INPUT:
- H2O + Phosphatidylglycerophosphate (dihexadec-9-enoyl, n-C16:1) => Phosphatidylglycerol (dihexadec-9-enoyl, n-C16:1) + phosphate in the cytosol. phosphatidylglycerol phosphate phosphatase (n-C16:1) (EC 3.1.3.27), encoded by (WP_000154043.1 or HMPREF9552_RS05225) or (HMPREF9552_RS18105 or WP_001256552.1).
- CDP-1,2-dihexadec-9-enoylglycerol + L-serine => CMP + H+ + phosphatidylserine (dihexadec-9-enoyl, n-C16:1) in the cytosol. Phosphatidylserine syntase (n-C16:1) (EC 2.7.8.8), encoded by HMPREF9552_RS24740.
- H+ + phosphatidylserine (dihexadec-9-enoyl, n-C16:1) => CO2 + phosphatidylethanolamine (dihexadec-9enoyl, n-C16:1) in the cytosol. Phosphatidylserine decarboxylase (n-C16:1) (EC 4.1.1.65), encoded by HMPREF9552_RS08455.
- 1-hexadec-9-enoyl-sn-glycerol 3-phosphate + H2O => Glycerol 3-phosphate + H+ + Hexadecenoate (n-C16:1) in the cytosol. Lysophospholipase L1 (2-acylglycerophosphotidate, n-C16:1) (EC 3.1.1.5), encoded by WP_000487648.1 or HMPREF9552_RS04670.
- Glycerol 3-phosphate + Octadecanoyl-ACP (n-C18:0ACP) => 1-octadecanoyl-sn-glycerol 3-phosphate + acyl carrier protein in the cytosol. glycerol-3-phosphate acyltransferase (C18:0) (EC 2.3.1.15), encoded by (HMPREF9552_RS07870 or WP_001272796.1) or (HMPREF9552_RS01260 and HMPREF9552_RS08785).
- 1-octadecanoyl-sn-glycerol 3-phosphate + Stearoyl-CoA (n-C18:0CoA) => CoA + 1,2-dioctadecanoyl-sn-glycerol 3-phosphate in the cytosol. stearoyl-1-acylglycerol-3-phosphate O-acyltransferase (EC 2.3.1.51), encoded by WP_000965722.1 or WP_001309817.1 or HMPREF9552_RS01455.
- CTP + H+ + 1,2-dioctadecanoyl-sn-glycerol 3-phosphate => CDP-1,2-dioctadecanoylglycerol + Diphosphate in the cytosol. CDP-diacylglycerol synthetase (n-C18:0) (EC 2.7.7.41), encoded by HMPREF9552_RS03955 or WP_000922446.1 or HMPREF9552_RS06830.
- CDP-1,2-dioctadecanoylglycerol + H2O => CMP + 2 H+ + 1,2-dioctadecanoyl-sn-glycerol 3-phosphate in the cytosol. CDP-Diacylglycerol pyrophostatase (n-C18:0) (EC 3.6.1.26), encoded by HMPREF9552_RS07670 or WP_000708998.1.
- CDP-1,2-dioctadecanoylglycerol + Glycerol 3-phosphate => CMP + H+ + Phosphatidylglycerophosphate (dioctadecanoyl, n-C18:0) in the cytosol. Phosphatidylglycerol synthase (n-C18:0) (EC 2.7.8.5), encoded by HMPREF9552_RS06825 or WP_001160187.1 or HMPREF9552_RS10535.
- H2O + Phosphatidylglycerophosphate (dioctadecanoyl, n-C18:0) => Phosphatidylglycerol (dioctadecanoyl, n-C18:0) + phosphate in the cytosol. phosphatidylglycerol phosphate phosphatase (n-C18:0) (EC 3.1.3.27), encoded by (WP_000154043.1 or HMPREF9552_RS05225) or (HMPREF9552_RS18105 or WP_001256552.1).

PROBLEM DESCRIPTION:
Lines from the one containing "- CDP-1,2-dioctadecanoylglycerol + Glycerol" through the final line of the material should be set down exactly, and no other lines.

OUTPUT OF THE TASK:
- CDP-1,2-dioctadecanoylglycerol + Glycerol 3-phosphate => CMP + H+ + Phosphatidylglycerophosphate (dioctadecanoyl, n-C18:0) in the cytosol. Phosphatidylglycerol synthase (n-C18:0) (EC 2.7.8.5), encoded by HMPREF9552_RS06825 or WP_001160187.1 or HMPREF9552_RS10535.
- H2O + Phosphatidylglycerophosphate (dioctadecanoyl, n-C18:0) => Phosphatidylglycerol (dioctadecanoyl, n-C18:0) + phosphate in the cytosol. phosphatidylglycerol phosphate phosphatase (n-C18:0) (EC 3.1.3.27), encoded by (WP_000154043.1 or HMPREF9552_RS05225) or (HMPREF9552_RS18105 or WP_001256552.1).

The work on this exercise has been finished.